The Ministry of Training, Colleges, and Universities announced an expanded effort toward mental wellness in postsecondary schools last Friday. Over the next two years, the Ontario provincial government has pledged $12 million toward mental health projects across postsecondary institutions.

“The safety and well-being of postsecondary students is a crucial responsibility and this latest call for proposals will lead to new projects, which will help identify mental health issues and connect students to supports faster,” said Reza Moridi, Minister of Training, Colleges, and Universities, at U of T’s World Mental Health Day rally where he made the announcement.

In the past, annual donations of $9 million have helped fund projects like “Good2Talk”, an anonymous, 24-hour student hotline.

More recently, a joint program between York, U of T, and Ryerson was developed to connect with students suffering from mental illness who have been forced to quit their studies prematurely.
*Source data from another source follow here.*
AGORA2 Streptococcus agalactiae BSU451: Glyoxylate and dicarboxylate metabolism
Organism: Streptococcus agalactiae BSU451
5 reactions and 7 genes.

- 3-Ethylmalate + CoA + H+ <=> Butanoyl-CoA + glyoxylate + H2O in the cytosol. 3-Ethylmalate glyoxylate-lyase (CoA-butanoylating), encoded by WP_000586353.1.
- glyoxylate + H+ + NADH => glycolate + NAD+ in the cytosol. Glycolate dehydrogenase (NAD) (EC 1.1.1.26), encoded by (SAG0101_RS112935 and SAG0101_RS112935) or SAG0101_RS112935.
- glyoxylate + H+ + NADPH => glycolate + NADP+ in the cytosol. Glycolate Dehydrogenase (NADP) (EC 1.1.1.79), encoded by SAG0101_RS112935 and SAG0101_RS112935.
- CO2 + glycolaldehyde => H+ + 3-hydroxypyruvate in the cytosol. Glycoaldehyde:CO2 ligase (EC 4.1.1.40), encoded by QOR44_RS02390 [WP_000660666.1] or SAG0101_RS119260.
- 3-hydroxypyruvate <=> 2-Hydroxy-3-oxopropanoate in the cytosol. hydroxypyruvate isomerase (EC 5.3.1.22), encoded by WP_000686159.1 or lacA [WP_000152527.1] or WP_000974604.1.
di-trans,poly-cis-undecaprenyl phosphate biosynthesis
- 8 isopentenyl diphosphate + (2E,6E)-farnesyl diphosphate => 8 diphosphate + di-trans,octa-cis-undecaprenyl diphosphate in the system. di-trans,poly-cis-decaprenyl diphosphate:isopentenyl-diphosphate undecaprenylcistransferase (EC 2.5.1.31), encoded by YP_007824486.1.
- di-trans,octa-cis-undecaprenyl diphosphate + H2O => di-trans,octa-cis-undecaprenyl phosphate + H+ + phosphate in the system. undecaprenyl pyrophosphate phosphatase (EC 3.6.1.27), encoded by YP_007824125.1.

3-methylbutanol biosynthesis (engineered)
- (2R,3S)-3-isopropylmalate <=> 2-isopropylmaleate + H2O in the system. (2R,3S)-3-isopropylmalate hydro-lyase (2-isopropylmaleate-forming), encoded by YP_007824217.1 or YP_007824218.1 or YP_007824219.1.
- 2-isopropylmaleate + H2O <=> (2S)-2-isopropylmalate in the system. 3-isopropylmalate dehydratase;(2S)-2-isopropylmalate hydro-lyase (2-isopropylmaleate-forming), encoded by YP_007824217.1 or YP_007824218.1 or YP_007824219.1.

L-leucine biosynthesis
- (2R,3S)-3-isopropylmalate <=> 2-isopropylmaleate + H2O in the system. (2R,3S)-3-isopropylmalate hydro-lyase (2-isopropylmaleate-forming), encoded by YP_007824217.1 or YP_007824218.1 or YP_007824219.1.
- 2-isopropylmaleate + H2O <=> (2S)-2-isopropylmalate in the system. 3-isopropylmalate dehydratase;(2S)-2-isopropylmalate hydro-lyase (2-isopropylmaleate-forming), encoded by YP_007824217.1 or YP_007824218.1 or YP_007824219.1.

cis-vaccenate biosynthesis
- 3-oxo-cis-vaccenoyl-ACPs + NADPH + H+ => NADP+ + (R)-3-hydroxy-cis-vacc-11-enoyl-[acp] in the system. 3-oxo-cis-vaccenoyl-[acp] reductase (EC 1.1.1.100), encoded by YP_007824156.1.

peptidoglycan biosynthesis II (staphylococci)
- undecaprenyl-diphospho-N-acetylmuramoyl-L-alanyl-gamma-D-glutamyl-L-lysyl- D-alanyl-D-alanine + UDP-N-acetyl-alpha-D-glucosamine => ditrans,octacis-undecaprenyldiphospho-N-acetyl-(N-acetyl-beta-D-glucosaminyl)muramoyl-L-alanyl-gamma-D-glutamyl-L-lysyl-D-alanyl-D-alanine + H+ + UDP in the system. UDP-N-acetylglucosamine--N-acetylmuramyl-(pentapeptide) pyrophosphoryl-undecaprenol N-acetylglucosamine transferase (EC 2.4.1.227), encoded by YP_007823086.1.

peptidoglycan biosynthesis IV (Enterococcus faecium)
- undecaprenyl-diphospho-N-acetylmuramoyl-L-alanyl-gamma-D-glutamyl-L-lysyl- D-alanyl-D-alanine + UDP-N-acetyl-alpha-D-glucosamine => ditrans,octacis-undecaprenyldiphospho-N-acetyl-(N-acetyl-beta-D-glucosaminyl)muramoyl-L-alanyl-gamma-D-glutamyl-L-lysyl-D-alanyl-D-alanine + H+ + UDP in the system. UDP-N-acetylglucosamine--N-acetylmuramyl-(pentapeptide) pyrophosphoryl-undecaprenol N-acetylglucosamine transferase (EC 2.4.1.227), encoded by YP_007823086.1.

fatty acid biosynthesis initiation II
- acetyl-CoA + Acyl carrier protein <=> Acetyl-ACP + CoA in the system. [acyl-carrier-protein] S-acetyltransferase;acetyl CoA:ACP transacylase;acetyl-CoA:ACP transacylase (EC 2.3.1.86, 2.3.1.85, 2.3.1.38), encoded by YP_007824152.1.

The project will help students returning from hospitals integrate back into campus life.

The primary proposals for the current $12 million are to focus on aboriginal students and students coming straight from high school.
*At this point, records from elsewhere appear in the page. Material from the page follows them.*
  Agmatine <=> N-Carbamoylputrescine. Agmatine + H2O <=> N-Carbamoylputrescine + Ammonia (R01416, EC 3.5.3.12). Catalysed by agmatine deiminase: aguA (MKD32_16900).
  3,4-Dihydroxymandelaldehyde <=> 3,4-Dihydroxyphenylethyleneglycol. 3,4-Dihydroxyphenylethyleneglycol + NAD+ <=> 3,4-Dihydroxymandelaldehyde + NADH + H+ (R04880, EC 1.1.1.1). Catalysed by S-(hydroxymethyl)glutathione dehydrogenase / alcohol dehydrogenase: MKD32_11030; acetaldehyde dehydrogenase / alcohol dehydrogenase: adhE; alcohol dehydrogenase: yiaY (MKD32_14285).
  Creatinine <=> N-Methylhydantoin. Creatinine + H2O <=> N-Methylhydantoin + Ammonia (R02922, EC 3.5.4.21). Catalysed by cytosine/creatinine deaminase: MKD32_14615.
  L-Glutamate 5-semialdehyde <=> L-Glutamate. L-Glutamate 5-semialdehyde + NAD+ + H2O <=> L-Glutamate + NADH + H+ (R00245, EC 1.2.1.88). Catalysed by RHH-type transcriptional regulator, proline utilization regulon repressor / proline dehydrogenase / delta 1-pyrroline-5-carboxylate dehydrogenase: putA.
  3'-Phosphoadenylyl sulfate <=> Adenylyl sulfate. 3'-Phosphoadenylyl sulfate + H2O <=> Adenylyl sulfate + Orthophosphate (R00508, EC 3.1.3.7). Catalysed by 3'(2'), 5'-bisphosphate nucleotidase: cysQ (MKD32_00900), cysQ (MKD32_13600).
  D-Galactose <=> D-Tagatose (R13545, EC 5.3.1.4). Catalysed by L-arabinose isomerase: araA.
  sn-Glycerol 3-phosphate <=> Glycerone phosphate. sn-Glycerol 3-phosphate + NAD+ <=> Glycerone phosphate + NADH + H+ (R00842, EC 1.1.1.94). Catalysed by glycerol-3-phosphate dehydrogenase (NAD(P)+): gpsA (MKD32_00240).
  sn-Glycerol 3-phosphate <=> Glycerone phosphate. sn-Glycerol 3-phosphate + NADP+ <=> Glycerone phosphate + NADPH + H+ (R00844, EC 1.1.1.94). Catalysed by glycerol-3-phosphate dehydrogenase (NAD(P)+): gpsA.
  sn-Glycerol 3-phosphate <=> Glycerol. ATP + Glycerol <=> ADP + sn-Glycerol 3-phosphate (R00847, EC 2.7.1.30). Catalysed by glycerol kinase: glpK (MKD32_02425).
  sn-Glycerol 3-phosphate <=> Glycerone phosphate. sn-Glycerol 3-phosphate + FAD <=> Glycerone phosphate + FADH2 (R00848, EC 1.1.5.3). Catalysed by glycerol-3-phosphate dehydrogenase: MKD32_16460.
  sn-Glycerol 3-phosphate <=> 1-Acyl-sn-glycerol 3-phosphate. Acyl phosphate + sn-Glycerol 3-phosphate <=> 1-Acyl-sn-glycerol 3-phosphate + Orthophosphate (R12241, EC 2.3.1.275). Catalysed by acyl phosphate:glycerol-3-phosphate acyltransferase: plsY (MKD32_15100).
  1-Organyl-2-lyso-sn-glycero-3-phosphocholine <=> 1-Radyl-2-acyl-sn-glycero-3-phosphocholine. 1-Radyl-2-acyl-sn-glycero-3-phosphocholine + H2O <=> 1-Organyl-2-lyso-sn-glycero-3-phosphocholine + Carboxylate (R07387, EC 3.1.1.4). Catalysed by phospholipase A1/A2: MKD32_04520.
  1,2-Diacyl-sn-glycerol <=> Phosphatidate. ATP + 1,2-Diacyl-sn-glycerol <=> ADP + Phosphatidate (R02240, EC 2.7.1.107). Catalysed by diacylglycerol kinase (ATP): MKD32_11250.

Most mental illnesses reportedly occur between the ages of 18 and 24. The NCHA Ontario survey of spring 2013 found that 50.7% of students on average had felt “overwhelming anxiety” within the last 12 months and 40.1% “felt so depressed that it was difficult to function” within the last 12 months.
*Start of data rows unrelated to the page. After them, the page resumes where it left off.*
784. Average inositol phosphorylceramide (IPCavg)
   0.0995 Inositol phosphorylceramide, ceramide-1 (18C), yeast-specific + 0.017 Inositol phosphorylceramide, ceramide-2 (24C), yeast-specific + 0.0137 Inositol phosphorylceramide, ceramide-2 (26C), yeast-specific + 0.4296 Inositol phosphorylceramide, ceramide-3 (24C), yeast-specific + 0.3691 Inositol phosphorylceramide, ceramide-3 (26C), yeast-specific + 0.0364 Inositol phosphorylceramide, ceramide-4 (24C), yeast-specific + 0.0347 Inositol phosphorylceramide, ceramide-4 (26C), yeast-specific -> Average Inositol phosphorylceramide  (cytoplasm)

785. inositol phosphorylceramide, ceramide-4 (26C) phospholipase C (IPC426PLC_PP_no_1_fwd)
   H2O + Inositol phosphorylceramide, ceramide-4 (26C), yeast-specific -> H+ + 1D-myo-Inositol 1-phosphate + Ceramide-4 (Phytosphingosine:n-C26:0:2OH)  (cytoplasm)
   Genes: PAS_chr4_0866

786. myo-inositol 1-phosphatase (MI1PP_no_1_fwd)
   H2O + 1D-myo-Inositol 1-phosphate -> Phosphate + myo-Inositol  (cytoplasm)
   Genes: PAS_chr4_0730

787. ATP:myo-inositol 1-phosphotransferase (INOSTK1)
   ATP + myo-Inositol -> H+ + ADP + 1D-myo-Inositol 1-phosphate  (cytoplasm)

788. myo-inositol 4-phosphatase (MI4PP_no_1_rvs)
   Phosphate + myo-Inositol -> H2O + myo-Inositol 4-phosphate  (cytoplasm)
   Genes: PAS_chr2-1_0178

789. inositol-1,4-bisphosphate 1-phosphatase (MI14PP_no_1_rvs)
   Phosphate + myo-Inositol 4-phosphate -> H2O + 1D-myo-Inositol 1,4-bisphosphate  (cytoplasm)
   Genes: PAS_chr2-1_0178

790. inositol-1,4-bisphosphate 1-phosphatase (MI14PP_no_1_fwd)
   H2O + 1D-myo-Inositol 1,4-bisphosphate -> Phosphate + myo-Inositol 4-phosphate  (cytoplasm)
   Genes: PAS_chr2-1_0178

791. inositol-1,4-bisphosphate 1-phosphatase (MI14PP_no_2_rvs)
   Phosphate + myo-Inositol 4-phosphate -> H2O + 1D-myo-Inositol 1,4-bisphosphate  (cytoplasm)
   Genes: PAS_chr2-1_0178

792. inositol-1,4-bisphosphate 1-phosphatase (MI14PP_no_2_fwd)
   H2O + 1D-myo-Inositol 1,4-bisphosphate -> Phosphate + myo-Inositol 4-phosphate  (cytoplasm)
   Genes: PAS_chr2-1_0178

793. inositol-1,4-bisphosphate 1-phosphatase (MI14PP_no_3_rvs)
   Phosphate + myo-Inositol 4-phosphate -> H2O + 1D-myo-Inositol 1,4-bisphosphate  (cytoplasm)
   Genes: PAS_chr2-1_0424

794. inositol-1,4-bisphosphate 1-phosphatase (MI14PP_no_3_fwd)
   H2O + 1D-myo-Inositol 1,4-bisphosphate -> Phosphate + myo-Inositol 4-phosphate  (cytoplasm)
   Genes: PAS_chr2-1_0424

795. inositol-1,4-bisphosphate 1-phosphatase (MI14PP_no_4_rvs)
   Phosphate + myo-Inositol 4-phosphate -> H2O + 1D-myo-Inositol 1,4-bisphosphate  (cytoplasm)
   Genes: PAS_chr3_0281

796. inositol-1,4-bisphosphate 1-phosphatase (MI14PP_no_4_fwd)
   H2O + 1D-myo-Inositol 1,4-bisphosphate -> Phosphate + myo-Inositol 4-phosphate  (cytoplasm)
   Genes: PAS_chr3_0281

797. myo-inositol 4-phosphatase (MI4PP_no_1_fwd)
   H2O + myo-Inositol 4-phosphate -> Phosphate + myo-Inositol  (cytoplasm)
   Genes: PAS_chr2-1_0178

798. myo-inositol 4-phosphatase (MI4PP_no_2_rvs)
   Phosphate + myo-Inositol -> H2O + myo-Inositol 4-phosphate  (cytoplasm)
   Genes: PAS_chr2-1_0178

799. myo-inositol 4-phosphatase (MI4PP_no_2_fwd)
   H2O + myo-Inositol 4-phosphate -> Phosphate + myo-Inositol  (cytoplasm)
   Genes: PAS_chr2-1_0178

800. myo-inositol 4-phosphatase (MI4PP_no_3_rvs)
   Phosphate + myo-Inositol -> H2O + myo-Inositol 4-phosphate  (cytoplasm)
   Genes: PAS_chr2-1_0424

801. myo-inositol 4-phosphatase (MI4PP_no_3_fwd)
   H2O + myo-Inositol 4-phosphate -> Phosphate + myo-Inositol  (cytoplasm)
   Genes: PAS_chr2-1_0424

802. mannose-inositol phosphorylceramide synthase (ceramide-4, 26C), yeast-specific (MIPCS426_SC_no_1_fwd)
   GDP-D-mannose + Inositol phosphorylceramide, ceramide-4 (26C), yeast-specific -> H+ + GDP + mannose-inositol phosphorylceramide, ceramide-4 (26C), yeast-specific  (cytoplasm)
   Genes: PAS_chr1-3_0218

803. Average mannose-inositol phosphorylceramide (MIPCavg)
   0.5798 mannose-inositol phosphorylceramide, ceramide-3 (24C), yeast-specific + 0.3617 mannose-inositol phosphorylceramide, ceramide-3 (26C) + 0.0354 mannose-inositol phosphorylceramide, ceramide-4 (24C), yeast-specific + 0.0231 mannose-inositol phosphorylceramide, ceramide-4 (26C), yeast-specific -> average mannose-inositol phosphorylceramide  (cytoplasm)

804. mannose-(inositol-P)2-ceramide synthase (ceramide-4, 26C), yeast-specific (mip2cs426_pp_no_1_fwd)
   phosphatidyl-1D-myo-inositol, yeast-specific + mannose-inositol phosphorylceramide, ceramide-4 (26C), yeast-specific -> 1,2-Diacylglycerol, yeast-specific + mannose-(inositol-P)2-ceramide, ceramide-4 (26C), yeast-specific  (cytoplasm)
   Genes: PAS_chr3_0735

The funding will be used to support projects between universities and the provincial government. While the investment will not necessarily have a direct impact on health centres at individual campuses, the projects are intended to help address student needs that would otherwise be the responsibility of local health centres.

Currently, the UTM Health & Counselling Centre serves the entire campus population of over 13,000 students but is limited in counsellors, causing the office to sometimes refer students to other locations.